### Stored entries
Content starts

SNF3 (SGD:S000002353)
GO-CAM causal activity model. Organism: Saccharomyces cerevisiae S288C.

Annotated activities:
- SNF3 has D-glucose binding [author statement supported by traceable reference: PMID 10477308]
- SNF3 acts in fructose transmembrane transport [mutant phenotype: PMID 2046678]
- SNF3 acts in negative regulation of meiotic nuclear division [mutant phenotype: PMID 18616605]
- SNF3 acts in mannose transmembrane transport [mutant phenotype: PMID 2046678]
- SNF3 acts in D-glucose transmembrane transport [mutant phenotype: PMID 2046678]
- SNF3 acts in glucose mediated signaling pathway [mutant phenotype: PMID 9564039]
Other statements:
- SNF3 (located in cell periphery) [high throughput direct assay: PMID 26928762]
- SNF3 (located in plasma membrane) [direct assay: PMID 2406560]
Inositol Pyrophosphates Regulate Cell Growth and the Environmental Stress Response by Activating the HDAC Rpd3L
Inositol Pyrophosphates Regulate Cell Growth and the Environmental Stress Response by Activating the HDAC Rpd3L. Jeremy Worley, et al. Cell Rep. ;3(5):1476-1482. PMC3672359, F1

See text for details.

Candidate Homo sapiens genes, from OCR of the figure and alias matching: LMAN2L, ISYNA1, IPPK, PLCG1
Il11ra1: innate immunity interactions
Curated in InnateDB. Organism: Mus musculus.

- Il11ra1 interacts with Il11 (physical association). affinity chromatography technology, PMID 10026196; saturation binding, PMID 7957045
OR1E1 (Homo sapiens): relations recorded in Comparative Toxicogenomics Database
This database curates links between chemicals and genes. Its gene-to-gene pairs are inferred by rule, often only because both genes are linked to the same chemical, so the cited papers may not show a direct effect.

OR1E1 is affected by CGP 52608 [PMID 28238834]; crocidolite asbestos [PMID 17331233].
OR1E1 is in a complex with RORA.
MNXR117598: reaction in the MetaNetX namespace

Reaction: diphosphate (MNXM11) + a 5'-(5'-diphosphoadenosine)-(ribonucleoside)-[RNA] (MNXM726500) = H(+) (MNXM1) + ATP (MNXM3) + 5'-phospho-ribonucleotide-[tRNAHis] (MNXM727580)
Mass and charge balanced.
Compounds:
- diphosphate (MNXM11; chebi:33019), HO7P2, charge -3, SMILES [H]OP(=O)([O-])OP(=O)([O-])[O-]
- a 5'-(5'-diphosphoadenosine)-(ribonucleoside)-[RNA] (MNXM726500; metacycM:A-5-prime-PP-5-prime-RNA), C15H19N5O16P3*2, charge -3, SMILES [*]OP(=O)([O-])O[C@H]1[C@@H](O)[C@H]([*])O[C@@H]1COP(=O)([O-])OP(=O)([O-])OC[C@H]1O[C@@H](N2C=NC3=C(N)N=CN=C32)[C@H](O)[C@@H]1O
- H(+) (MNXM1; mnx:PROTON), H, charge 1, SMILES [H+]
- ATP (MNXM3; chebi:30616), C10H12N5O13P3, charge -4, SMILES NC1=NC=NC2=C1N=CN2[C@@H]1O[C@H](COP(=O)([O-])OP(=O)([O-])OP(=O)([O-])[O-])[C@@H](O)[C@H]1O
- 5'-phospho-ribonucleotide-[tRNAHis] (MNXM727580; metacycM:p-his-tRNAS), C5H7O10P2*2, charge -3, SMILES [*]OP(=O)([O-])O[C@H]1[C@@H](O)[C@H]([*])O[C@@H]1COP(=O)([O-])[O-]
EC numbers: 2.7.7

The same reaction in each source database:
- MetaCyc RXN-12503: 5'-phospho-ribonucleotide-[tRNAHis] + ATP + H+ => 5'-(5'-diphosphoadenosine)-ribonucleotide-[tRNAHis] + diphosphate
- MetaCyc RXN-17916: ATP + a 5'-phospho-ribonucleoside-[RNA] + H+ => a 5'-(5'-diphosphoadenosine)-(ribonucleoside)-[RNA] + diphosphate
Kinetic measurements of one enzymatic reaction
Mycobacterium hassiacum: Acyltransferases (EC 2.3.1), octT (K5BJH8). Source: Octanoylation of early intermediates of mycobacterial methylglucose lipopolysaccharides (PMID 26324178).
  forward direction; rate law Michaelis-Menten; recombinant; pH 8, 37 °C; Vmax 2.233e-06 ± 8.333e-08 mol s^-1 g^-1, kcat/Km(Diglucosylglycerate) 0.1667 ± 0.01667 M^-1 s^-1, kcat 0.001667 ± 5e-05 s^-1, concentration(unknown compound) 0.04 mg/ml, Km(Diglucosylglycerate) 0.0095 ± 0.0008 M, concentration(Octanoyl-CoA) 0.0001 M
  forward direction; rate law Michaelis-Menten; recombinant; pH 8, 37 °C; Km(Octanoyl-CoA) 6e-05 ± 1e-05 M, concentration(unknown compound) 0.04 mg/ml, concentration(Diglucosylglycerate) 0.02 M, kcat/Km(Octanoyl-CoA) 31.67 ± 6.667 M^-1 s^-1, kcat 0.002 ± 0.0001667 s^-1, Vmax 2.7e-06 ± 2.333e-07 mol s^-1 g^-1
Mycobacterium smegmatis: Acyltransferases (EC 2.3.1), octT (A0R109). Source: Octanoylation of early intermediates of mycobacterial methylglucose lipopolysaccharides (PMID 26324178).
  forward direction; rate law Michaelis-Menten; recombinant; pH 8, 37 °C; concentration(unknown compound) 0.025 mg/ml, concentration(Octanoyl-CoA) 0.0001 M, Vmax 3.232e-05 ± 2.767e-06 mol s^-1 g^-1, kcat 0.03833 ± 0.003333 s^-1, kcat/Km(Diglucosylglycerate) 1.833 ± 0.8333 M^-1 s^-1, Km(Diglucosylglycerate) 0.02 ± 0.0036 M
  forward direction; rate law Michaelis-Menten; recombinant; pH 8, 37 °C; Vmax 3.163e-05 ± 7.117e-06 mol s^-1 g^-1, concentration(unknown compound) 0.025 mg/ml, kcat 0.03667 ± 0.008333 s^-1, Km(Octanoyl-CoA) 3e-05 ± 1e-05 M, kcat/Km(Octanoyl-CoA) 1433 ± 483.3 M^-1 s^-1, concentration(Diglucosylglycerate) 0.045 M

Reaction: Octanoyl-CoA + Diglucosylglycerate <-> Coenzyme A + Octanoyl-diglucosylglycerate (SABIO-RK)
# Pigh, phosphatidylinositol glycan anchor biosynthesis, class H (Rattus norvegicus)

Lipid-related gene in the LIPID MAPS Proteome Database (LMP013487). Gene ID 362756. UniProt D4A0Z0.

Alternate names: phosphatidylinositol N-acetylglucosaminyltransferase subunit H; phosphatidylinositol glycan, class H;
Map Location: 6q24
KEGG pathways: Glycosylphosphatidylinositol(GPI)-anchor biosynthesis; Metabolic pathways
Reactome pathways: Metabolism of proteins; Post-translational modification: synthesis of GPI-anchored proteins; Post-translational protein modification; Synthesis of glycosylphosphatidylinositol (GPI)
GO function: phosphatidylinositol N-acetylglucosaminyltransferase activity (IEA)
GO component: glycosylphosphatidylinositol-N-acetylglucosaminyltransferase (GPI-GnT) complex (IEA)
Domains: GPI-GlcNAc transferase complex, PIG-H component, conserved domain
Marzban, L.; Rhodes, C.J.; Steiner, D.F.; Haataja, L.; Halban, P.A.; Verchere, C.B. Impaired NH2-terminal processing of human proislet amyloid polypeptide by the prohormone convertase PC2 leads to amyloid formation and cell death (2006), Diabetes, 55, 2192-2201.
Organisms: Mus musculus
Substrates and products: proIAPP + H2O -> mature IAPP (enhanced NH(2)-terminal processing of proIAPP by adenoviral expression of PC2, reducing (pro)IAPP-induced cell death in GH3 cells. Overexpression of PC2 in INS-1 beta-cells also enhances NH(2)-terminal processing of proIAPP)
Variants: islets from mice lacking PC2 and with beta-cell expression of human proIAPP develop amyloid associated with beta-cell death during 2-week culture. Rescue of PC2 expression by ex vivo transduction with Ad-PC2 restores NH(2)-terminal processing to mature IAPP and decreases both the extent of amyloid formation and the number of TUNEL-positive cells, and enhances cell survival
Cloning: GH3 cells or INS-1 beta-cells cotransduced with proIAPP and PC2 by adenoviral expression
Application: medicine (defects in processing, sorting, and/or secretion of (pro)IAPP associated with beta-cell dysfunction in type 2 diabetes and insulinomas may result in production and secretion of elevated levels of proIAPP and its NH(2)-terminally unprocessed form, leading to intracellular and/or fibril formation and beta-cell apoptosis. Restoration of intact IAPP processing may be a potential therapeutic approach to prevent or slow (pro)IAPP-induced beta-cell apoptosis and maintain beta-cell mass in type 2 diabetes)
Names used: PC2; prohormone convertase 2

Wideman, R.D.; Covey, S.D.; Webb, G.C.; Drucker, D.J.; Kieffer, T.J. A switch from prohormone convertase (PC)-2 to PC1/3 expression in transplanted alpha-cells is accompanied by differential processing of proglucagon and improved glucose homeostasis in mice (2007), Diabetes, 56, 2744-2752.
Organisms: Mus musculus
Protein: CD-1 mice and C57B/6 mice
Substrates and products: proglucagon + H2O -> glucagon
Source tissue: alpha TC1 cells express PC2, alpha TCdeltaPC2 cells do not express bioactive PC2
Cloning: transplantation of encapsulated PC2-expressing alpha TC-1 cells with PC1/3-expressing alpha TCdeltaPC2 cells in normal mice and low-dose streptozotocin-treated mice
Application: medicine (transplantation of PC2-expressing alpha-cells increases plasma glucagon levels and causes mild fasting hyperglycemia, impairs glucose tolerance, and alpha-cell hypoplasia. PC2-expressing alpha-cells neither prevent streptozotocin-induced hyperglycemia nor increased beta-cell proliferation in the context of type 1 diabetes)
Names used: PC2; prohormone convertase 2

Kitabgi, P. Prohormone convertases differentially process pro-neurotensin/neuromedin N in tissues and cell lines (2006), J. Mol. Med., 84, 628-634.
Organisms: Homo sapiens, Mus musculus, Rattus norvegicus
Substrates and products: pro-neurotensin/neuromedin N + H2O -> neurotensin + neuromedin N [Mus musculus, Homo sapiens, Rattus norvegicus]
Inhibitors (-): stable expression of antisense PC2 mRNA in rMTC 6-23 cells results in a drastic decrease in PC2 protein synthesis by more than 90%, accompanied by a marked reduction in pro-neurotensin/neuromedin N cleavage by more than 80% at sites 2, 3, and 4 [Rattus norvegicus]
Source tissue: brain (PC2 is the most abundant PC in the brain) [Mus musculus, Homo sapiens, Rattus norvegicus]; coloDM320 cell line lacks PC2 expression [Homo sapiens]; present in rMTC 6-23 cells. PC12 cells lack PC2 expression [Rattus norvegicus]; neuroendocrine cell [Mus musculus, Homo sapiens, Rattus norvegicus]; neuron [Mus musculus, Homo sapiens, Rattus norvegicus]
Variants: PC2-/- mice, brain levels of neuromedin N are reduced by more than 50% with a compensatory increase in the levels of large neuromedin N. Processing at site 2 is impaired. 20% reduction in neurotensin levels [Mus musculus]
Cloning: stable transfection of PC2 in PC12 cells [Rattus norvegicus]
Names used: PC2 [Mus musculus, Homo sapiens, Rattus norvegicus]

Content ends

Pick every line of the data that includes the string "Environmental".

### TASK RESPONSE
Inositol Pyrophosphates Regulate Cell Growth and the Environmental Stress Response by Activating the HDAC Rpd3L
Inositol Pyrophosphates Regulate Cell Growth and the Environmental Stress Response by Activating the HDAC Rpd3L. Jeremy Worley, et al. Cell Rep. ;3(5):1476-1482. PMC3672359, F1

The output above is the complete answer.